As for asylum seekers (a large number of which are stuck at the U.S.-Mexico border), the conservative candidate says that the immigration system is broken and a more efficient and robust vetting process needs to be in place before the country lets people come into the U.S. en masse. He clarifies that he is not anti-immigrant, but “pro-human.” A glance at his campaign website displays a tab for a Spanish translation of the site.

“We need a border that works,” he says.

Hernandez tows the party line on most issues. He is pro-gun rights, pro-police and has dug into his position in the culture war. 
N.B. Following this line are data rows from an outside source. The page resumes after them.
206. D-methionine transport via ABC system, periplasmatic
   ATP [cytosol] + Water [cytosol] + D-Methionine [periplasm] -> ADP [cytosol] + proton [cytosol] + D-Methionine [cytosol] + hydrogenphosphate [cytosol]

207. L-methionine diffusion extracellular to periplasm
   L-methionine [extracellular space] <-> L-methionine [periplasm]

208. L-methionine transport via ABC system, periplasmatic
   ATP [cytosol] + Water [cytosol] + L-methionine [periplasm] -> ADP [cytosol] + proton [cytosol] + L-methionine [cytosol] + hydrogenphosphate [cytosol]

209. magnesium diffusion extracellular to periplasm
   magnesium [extracellular space] <-> magnesium [periplasm]

210. magnesium transport via ABC system, periplasmatic
   ATP [cytosol] + Water [cytosol] + magnesium [periplasm] -> ADP [cytosol] + proton [cytosol] + magnesium [cytosol] + hydrogenphosphate [cytosol]

211. magnesium transport in/out via permease (no H+), periplasmatic
   magnesium [cytosol] <-> magnesium [periplasm]

212. Menaquinone Secretion/ Uptake (Menaquinone 8), periplasmatic
   Menaquinone 8 [cytosol] <-> Menaquinone 8 [periplasm]

213. Menaquinone 8 diffusion extracellular to periplasm
   Menaquinone 8 [extracellular space] <-> Menaquinone 8 [periplasm]

214. Mn2+ diffusion extracellular to periplasm
   Mn2+ [extracellular space] <-> Mn2+ [periplasm]

215. manganese transport in via proton symport, periplasmatic
   proton [periplasm] + Mn2+ [periplasm] -> proton [cytosol] + Mn2+ [cytosol]

216. D-Mannitol diffusion extracellular to periplasm
   D-Mannitol [extracellular space] <-> D-Mannitol [periplasm]

217. mannitol transport via PEP:Pyr PTS, periplasmatic
   D-Mannitol [periplasm] + Phosphoenolpyruvate [cytosol] -> D-Mannitol 1-phosphate [cytosol] + Pyruvate [cytosol]

218. 3-(n-Morpholino)Propanesulfonic Acid diffusion extracellular to periplasm
   3-(n-Morpholino)Propanesulfonic Acid [extracellular space] <-> 3-(n-Morpholino)Propanesulfonic Acid [periplasm]

219. MOPS transport via ABC system, periplasmatic
   ATP [cytosol] + Water [cytosol] + 3-(n-Morpholino)Propanesulfonic Acid [periplasm] -> ADP [cytosol] + proton [cytosol] + 3-(n-Morpholino)Propanesulfonic Acid [cytosol] + hydrogenphosphate [cytosol]

220. methanesulfonate diffusion extracellular to periplasm
   methanesulfonate [extracellular space] <-> methanesulfonate [periplasm]

221. methanesulfonate transport via ABC system (periplasm), periplasmatic
   ATP [cytosol] + Water [cytosol] + methanesulfonate [periplasm] -> ADP [cytosol] + proton [cytosol] + methanesulfonate [cytosol] + hydrogenphosphate [cytosol]

222. Sodium diffusion extracellular to periplasm
   Sodium [extracellular space] <-> Sodium [periplasm]

223. Nicotinate diffusion extracellular to periplasm
   Nicotinate [extracellular space] <-> Nicotinate [periplasm]

224. Uptake of Nicotinic Acid , periplasmatic
   Nicotinate [periplasm] -> Nicotinate [cytosol]

225. Nitrosochloramphenicol diffusion extracellular to periplasm
   Nitrosochloramphenicol [extracellular space] <-> Nitrosochloramphenicol [periplasm]

226. Nitrosochloramphenicol transport, reversible, hypothetical reaction, periplasmatic
   Nitrosochloramphenicol [periplasm] <-> Nitrosochloramphenicol [cytosol]

227. Transport of Ammonium ion, periplasmatic
   Ammonium [periplasm] <-> Ammonium [cytosol]

228. Ammonium diffusion extracellular to periplasm
   Ammonium [extracellular space] <-> Ammonium [periplasm]

229. NMN diffusion extracellular to periplasm
   NMN [extracellular space] <-> NMN [periplasm]

230. NMN permease, periplasmatic
   NMN [periplasm] -> NMN [cytosol]

231. Nitrite diffusion extracellular to periplasm
   Nitrite [extracellular space] <-> Nitrite [periplasm]

232. Nitrate diffusion extracellular to periplasm
   Nitrate [extracellular space] <-> Nitrate [periplasm]

233. nitrate transport via ABC system, periplasmatic, EC 3.6.3.26
   ATP [cytosol] + Water [cytosol] + Nitrate [periplasm] -> ADP [cytosol] + proton [cytosol] + Nitrate [cytosol] + hydrogenphosphate [cytosol]

234. nitrate transport in via proton symport, periplasmatic
   proton [periplasm] + Nitrate [periplasm] -> proton [cytosol] + Nitrate [cytosol]

235. Nitrazepam, Benzalin, Neozepam diffusion extracellular to periplasm
   Nitrazepam, Benzalin, Neozepam [extracellular space] <-> Nitrazepam, Benzalin, Neozepam [periplasm]

236. Nitrazepam transport, reversible, hypothetical reaction, periplasmatic
   Nitrazepam, Benzalin, Neozepam [periplasm] <-> Nitrazepam, Benzalin, Neozepam [cytosol]

237. O2 transport in via diffusion, periplasmatic
   O2 [periplasm] -> O2 [cytosol]

238. O2 diffusion extracellular to periplasm
   O2 [extracellular space] <-> O2 [periplasm]

239. octadecanoate (n-C18:0) diffusion extracellular to periplasm
   octadecanoate (n-C18:0) [extracellular space] <-> octadecanoate (n-C18:0) [periplasm]

240. Octadecanoate transport via proton symport, periplasmatic
   proton [periplasm] + octadecanoate (n-C18:0) [periplasm] -> proton [cytosol] + octadecanoate (n-C18:0) [cytosol]

241. Oxalate secretion by diffusion, periplasmatic
   oxalate(2-) [cytosol] -> oxalate(2-) [periplasm]

242. oxalate(2-) diffusion extracellular to periplasm
   oxalate(2-) [extracellular space] <-> oxalate(2-) [periplasm]

243. phenylacetate diffusion extracellular to periplasm
   phenylacetate [extracellular space] <-> phenylacetate [periplasm]

244. phenylacetate transport in via proton symporter, periplasmatic
   proton [periplasm] + phenylacetate [periplasm] <-> proton [cytosol] + phenylacetate [cytosol]

245. Lead diffusion extracellular to periplasm
   Lead [extracellular space] <-> Lead [periplasm]

246. Lead (Pb+2) ABC transporter, periplasmatic
   ATP [cytosol] + Water [cytosol] + Lead [cytosol] -> ADP [cytosol] + proton [cytosol] + Lead [periplasm] + hydrogenphosphate [cytosol]

247. Protoheme diffusion extracellular to periplasm
   Protoheme [extracellular space] <-> Protoheme [periplasm]

248. Heme transport via ABC system, periplasmatic
   ATP [cytosol] + Water [cytosol] + Protoheme [periplasm] -> ADP [cytosol] + proton [cytosol] + Protoheme [cytosol] + hydrogenphosphate [cytosol]

249. L-phenylalanine diffusion extracellular to periplasm
   L-phenylalanine [extracellular space] <-> L-phenylalanine [periplasm]

250. L-phenylalanine transport via proton symport, periplasmatic
   proton [periplasm] + L-phenylalanine [periplasm] -> proton [cytosol] + L-phenylalanine [cytosol]

251. Transport of L-Phenylalanine  via Diffusion, periplasmatic
   L-phenylalanine [periplasm] <-> L-phenylalanine [cytosol]

252. keto-phenylpyruvate diffusion extracellular to periplasm
   keto-phenylpyruvate [extracellular space] <-> keto-phenylpyruvate [periplasm]
13. L-alanyl-L-histidine transport via ABC system
   L-alanyl-L-histidine [extracellular space] + ATP [cytosol] + H2O [cytosol] → ADP [cytosol] + L-alanyl-L-histidine [cytosol] + H+ [cytosol] + phosphate [cytosol]
   Genes: (U39_RS11590 or U39_RS11570) or (U39_RS11600 or U39_RS11560) or (U39_RS11585 or U39_RS11565) or U39_RS05605 or (U39_RS07905 or U39_RS11575 or U39_RS11580)

14. L-alanyl-L-leucine transport via ABC system
   L-alanyl-L-leucine [extracellular space] + ATP [cytosol] + H2O [cytosol] → ADP [cytosol] + L-alanyl-L-leucine [cytosol] + H+ [cytosol] + phosphate [cytosol]
   Genes: (U39_RS11570 or U39_RS11590) or (U39_RS11560 or U39_RS11600) or (U39_RS11585 or U39_RS11565) or U39_RS05605 or (U39_RS07905 or U39_RS11575 or U39_RS11580)

15. Transport of Alanine via Pat4
   L-alanine [extracellular space] ⇌ L-alanine [cytosol]
   Genes: 1158693.3.273.peg or 1158693.3.2310.peg

16. L-alanyl-L-threonine transport via ABC system
   L-alanyl-L-threonine [extracellular space] + ATP [cytosol] + H2O [cytosol] → ADP [cytosol] + L-alanyl-L-threonine [cytosol] + H+ [cytosol] + phosphate [cytosol]
   Genes: (U39_RS11570 or U39_RS11590) or (U39_RS11560 or U39_RS11600) or (U39_RS11585 or U39_RS11565) or U39_RS05605 or (U39_RS07905 or U39_RS11580 or U39_RS11575)

17. L-alanine transport in via proton symport
   L-alanine [extracellular space] + H+ [extracellular space] → L-alanine [cytosol] + H+ [cytosol]
   Genes: U39_RS13740

18. Alanine-Sodium Symporter
   L-alanine [extracellular space] + Sodium [extracellular space] → L-alanine [cytosol] + Sodium [cytosol]
   Genes: U39_RS11685

19. arbutin transport via PEP:Pyr PTS
   Arbutin [extracellular space] + Phosphoenolpyruvate [cytosol] → Arbutin 6-phosphate [cytosol] + Pyruvate [cytosol]
   Genes: unknown genes and U39_RS12030 and unknown gene

20. L-arabinose transport via ABC system, EC 3.6.3.17
   L-arabinose [extracellular space] + ATP [cytosol] + H2O [cytosol] → ADP [cytosol] + L-arabinose [cytosol] + H+ [cytosol] + phosphate [cytosol]
   Genes: U39_RS07790

21. L-arginine transport via ABC system, EC 3.6.3.21
   L-arginine [extracellular space] + ATP [cytosol] + H2O [cytosol] → ADP [cytosol] + L-arginine [cytosol] + H+ [cytosol] + phosphate [cytosol]
   Genes: 1158693.3.2467_30.peg

22. Y+Lat2 Utilized Transport
   L-arginine [extracellular space] + Ornithine [cytosol] ⇌ L-arginine [cytosol] + Ornithine [extracellular space]
   Genes: 1158693.3.1681.peg or 1158693.3.465.peg or 1158693.3.603.peg

23. arsenobetaine transport in via ABC system
   Arsenobetaine [extracellular space] + ATP [cytosol] + H2O [cytosol] → ADP [cytosol] + Arsenobetaine [cytosol] + H+ [cytosol] + phosphate [cytosol]
   Genes: unknown gene and U39_RS10315 and unknown gene

24. arsenobetaine transport in via proton symport
   Arsenobetaine [extracellular space] + H+ [extracellular space] ⇌ Arsenobetaine [cytosol] + H+ [cytosol]
   Genes: U39_RS04245 or U39_RS13705

25. arsenite transport via diffusion
   arsenite [extracellular space] ⇌ arsenite [cytosol]
   Genes: U39_RS15980

26. Arsenate transport via permease
   arsenate [extracellular space] ⇌ arsenate [cytosol]
   Genes: U39_RS15980

27. L-aspartate reversible transport via proton symport
   L-aspartate [extracellular space] + H+ [extracellular space] ⇌ L-aspartate [cytosol] + H+ [cytosol]
   Genes: U39_RS05195

28. Biotin transport via ABC system
   ATP [cytosol] + Biotin [extracellular space] + H2O [cytosol] → ADP [cytosol] + Biotin [cytosol] + H+ [cytosol] + phosphate [cytosol]

29. Benzamide transport via proton symport
   Benzamide [extracellular space] + H+ [extracellular space] ⇌ Benzamide [cytosol] + H+ [cytosol]

30. beta-glucuronidase reaction product export Benzoate
   benzoate [cytosol] → benzoate [extracellular space]

31. Calcium transport via proton antiport, irreversible
   calcium(2+) [extracellular space] + H+ [cytosol] → calcium(2+) [cytosol] + H+ [extracellular space]

32. cadmium transport out via ABC system, EC 3.6.3.3, 3.6.3.46
   ATP [cytosol] + Cadmium [cytosol] + H2O [cytosol] → ADP [cytosol] + Cadmium [extracellular space] + H+ [cytosol] + phosphate [cytosol]
   Genes: U39_RS06040

33. L-cysteinylglycine transport via ABC system
   ATP [cytosol] + L-cysteinylglycine [extracellular space] + H2O [cytosol] → ADP [cytosol] + L-cysteinylglycine [cytosol] + H+ [cytosol] + phosphate [cytosol]
   Genes: (U39_RS11590 or U39_RS11570) or (U39_RS11560 or U39_RS11600) or (U39_RS11565 or U39_RS11585) or U39_RS05605 or (U39_RS11575 or U39_RS11580 or U39_RS07905)

34. choline transport via ABC system
   ATP [cytosol] + Choline [extracellular space] + H2O [cytosol] → ADP [cytosol] + Choline [cytosol] + H+ [cytosol] + phosphate [cytosol]
   Genes: (U39_RS05515 and U39_RS05500 and U39_RS05510 and U39_RS05505) or U39_RS10320

35. choline transport via proton symport, reversible
   Choline [extracellular space] + H+ [extracellular space] ⇌ Choline [cytosol] + H+ [cytosol]
   Genes: U39_RS06325

36. Choline ABC transport
   ATP [cytosol] + Choline sulfate [extracellular space] + H2O [cytosol] → ADP [cytosol] + Choline sulfate [cytosol] + H+ [cytosol] + phosphate [cytosol]
   Genes: U39_RS05510 and U39_RS05505 and U39_RS05515 and U39_RS05500

37. CO2 Transporter via Diffusion
   CO2 [extracellular space] ⇌ CO2 [cytosol]

38. cobalt transport in/out via permease (no H+)
   Co2+ [cytosol] ⇌ Co2+ [extracellular space]
   Genes: U39_RS05165 or U39_RS05015

39. L-carnitine transport via ABC system
   ATP [cytosol] + L-Carnitine [extracellular space] + H2O [cytosol] → ADP [cytosol] + L-Carnitine [cytosol] + H+ [cytosol] + phosphate [cytosol]
   Genes: U39_RS05515 and U39_RS05500 and U39_RS05505 and U39_RS05510

40. Crotono-betaine ABC transport
   ATP [cytosol] + crotonobetaine [extracellular space] + H2O [cytosol] → ADP [cytosol] + crotonobetaine [cytosol] + H+ [cytosol] + phosphate [cytosol]
   Genes: U39_RS10315 and unknown genes

41. L-cysteine transport via ABC system, EC 3.6.3.21
   ATP [cytosol] + L-cysteine [extracellular space] + H2O [cytosol] → ADP [cytosol] + L-cysteine [cytosol] + H+ [cytosol] + phosphate [cytosol]
   Genes: U39_RS05345

42. cytidine transport in via proton symport
   Cytidine [extracellular space] + H+ [extracellular space] → Cytidine [cytosol] + H+ [cytosol]
   Genes: U39_RS09325

43. Cytidine Transport in via Sodium Symport
   Cytidine [extracellular space] + Sodium [extracellular space] → Cytidine [cytosol] + Sodium [cytosol]
   Genes: U39_RS08355

44. diacetyl transport out via proton antiport
   Diacetyl [cytosol] + H+ [extracellular space] → Diacetyl [extracellular space] + H+ [cytosol]

45. deoxyadenosine transport in via proton symport reversible
   2-deoxyadenosine [extracellular space] + H+ [extracellular space] ⇌ 2-deoxyadenosine [cytosol] + H+ [cytosol]
   Genes: U39_RS09325 and unknown gene

46. D-Alanine Transport via Proton Symport
   D-alanine [extracellular space] + H+ [extracellular space] ⇌ D-alanine [cytosol] + H+ [cytosol]
   Genes: (U39_RS15610 or U39_RS05465) or U39_RS13740 or ((U39_RS15610 or U39_RS05465) and unknown gene)
Path2Models BMID000000141348: Sesquiterpenoid and triterpenoid biosynthesis
Organism: Stenotrophomonas maltophilia (strain K279a)
1 reaction.
The model assigns no subsystems; reactions are grouped by the KEGG pathway of their KEGG reaction. Arrows are two-way because the pipeline did not curate directions.

- H(+) + (2E,6E)-farnesal + NADPH <-> (2E,6E)-farnesol + NADP(+) in the intracellular. 2-trans,6-trans-farnesol:NADP+ 1-oxidoreductase (EC 1.1.1.216), no gene assigned.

According to his campaign website, Hernandez supports what he calls parental control over children’s education and healthcare. “Our educational and healthcare systems are broken. With weakened, socially divisive curriculum in education and forced medical treatments being pushed upon children, parents are left in the dark and dis-empowered,” says a portion of his website.

Even though Hernandez takes a staunch conservative stance on polarizing issues, he says that he does not want to promote divisiveness. He touts his previous work on creating a parklet program for outside dining in Hollister, during pandemic restrictions, as an example of reaching across the aisle and bringing everyone together for a common goal. He feels that he can scale that up as a congressional representative.

“The biggest thing is that I really do believe that we need to unify our nation. If you notice from our [election] race, there’s a lot of emotion and I would say even anger coming from candidates,” he says. 

“That’s not healthy. That’s not helping anybody. You have to work harder at building bridges so you can lower the temperature so that [the other side] is even at least in a position to listen to you.”